I am making a script that plays a Sound every time the player’s Humanoid takes damage. The PlaybackSpeed of the Sound is supposed to randomly change to any number between 0.9 and 1.1, but I currently do not know how to do this without setting up an excruciatingly long table of possible values. I tried using a solution I Googled (there were little to no results) that used math.random, but I obviously did something wrong because it is picking numbers outside of the range:
Ouch.PlaybackSpeed = math.random(9)/11
One of the random outputs: 0.090909093618393
local RNG = Random.new(tick())
for i = 1, 10 do
local random_number = RNG:NextNumber(0.9, 1.1)

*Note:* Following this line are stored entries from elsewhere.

One subsystem of E. coli iJR904 (bioasp/meneco-pp), a genome-scale metabolic model of an organism or community that the file does not name: 146 reactions.
The model file names no subsystems; reactions are grouped by the subsystem or pathway that their identifiers have in BiGG, VMH, KEGG or MetaCyc.

reaction | equation | compartment | EC | gene rule | PMID
(R)-Propane-1,2-diol transport via diffusion (extracellular to periplasm) | (R)-Propane-1,2-diol [extraorganism] <=> (R)-Propane-1,2-diol [periplasm] | several | - | - | -
(S)-Propane-1,2-diol transport via diffusion (extracellular to periplasm) | (S)-Propane-1,2-diol [extraorganism] <=> (S)-Propane-1,2-diol [periplasm] | several | - | - | -
23cUMP transport via diffusion (extracellular to periplasm) | 2',3'-Cyclic UMP [extraorganism] <=> 2',3'-Cyclic UMP [periplasm] | several | - | - | -
Meso-2,6-Diaminoheptanedioate transport via diffusion (extracellular to periplasm) | Meso-2,6-Diaminoheptanedioate [extraorganism] <=> Meso-2,6-Diaminoheptanedioate [periplasm] | several | - | - | -
3CMP transport via diffusion (extracellular to periplasm) | 3 CMP C9H12N3O8P [extraorganism] <=> 3 CMP C9H12N3O8P [periplasm] | several | - | - | -
3GMP transport via diffusion (extracellular to periplasm) | Guanosine 3 phosphate C10H12N5O8P [extraorganism] <=> Guanosine 3 phosphate C10H12N5O8P [periplasm] | several | - | - | -
LalaDgluMdap (tripeptide) transport via diffusion (extracellular to periplasm) | L-alanine-D-glutamate-meso-2,6-diaminoheptanedioate [extraorganism] <=> L-alanine-D-glutamate-meso-2,6-diaminoheptanedioate [periplasm] | several | - | - | -
4-hydroxyphenylacetaldehyde transport via diffusion (extracellular to periplasm) | 4-Hydroxyphenylacetaldehyde [extraorganism] <=> 4-Hydroxyphenylacetaldehyde [periplasm] | several | - | - | -
LalaDgluMdapDala (pentapeptide) transport via diffusion (extracellular to periplasm) | L-alanine-D-glutamate-meso-2,6-diaminoheptanedioate-D-alanine [extraorganism] <=> L-alanine-D-glutamate-meso-2,6-diaminoheptanedioate-D-alanine [periplasm] | several | - | - | -
5-Dehydro-D-gluconate transport via diffusion (extracellular to periplasm) | 5-Dehydro-D-gluconate [extraorganism] <=> 5-Dehydro-D-gluconate [periplasm] | several | - | - | -
5-Methylthio-D-ribose transport via proton diffusion (extracellular to periplasm) | 5-Methylthio-D-ribose [extraorganism] <=> 5-Methylthio-D-ribose [periplasm] | several | - | - | -
4-aminobutyrate transport via diffusion (extracellular to periplasm) | 4-Aminobutanoate [extraorganism] <=> 4-Aminobutanoate [periplasm] | several | - | - | -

print(("Our next random number is: %s"):format(random_number))
end
Output will be something like:
Our next random number is: 1.0571754411884
Our next random number is: 0.97491074296206
Our next random number is: 0.97687826467788
Our next random number is: 0.96483255566682
Our next random number is: 1.0297381383331
Our next random number is: 1.0022596426323
Our next random number is: 0.98034686206397
Our next random number is: 1.0964522742403
Our next random number is: 0.99467616375973
Our next random number is: 0.92166707067802
It doesn’t need to be 5 lines, that was purely just to demonstrate it works
local RNG = Random.new(tick())
--> When we need a random number:
print(RNG:NextNumber(0.9, 1.1))
--[!] or, even:
print(Random.new():NextNumber(0.9, 1.1))
I imagine the issue with your solution, although functional, only returns a pseudo-random integer. This is due to the way math.random functions - when given two integers as an argument it returns a uniformally generated random integer within that range.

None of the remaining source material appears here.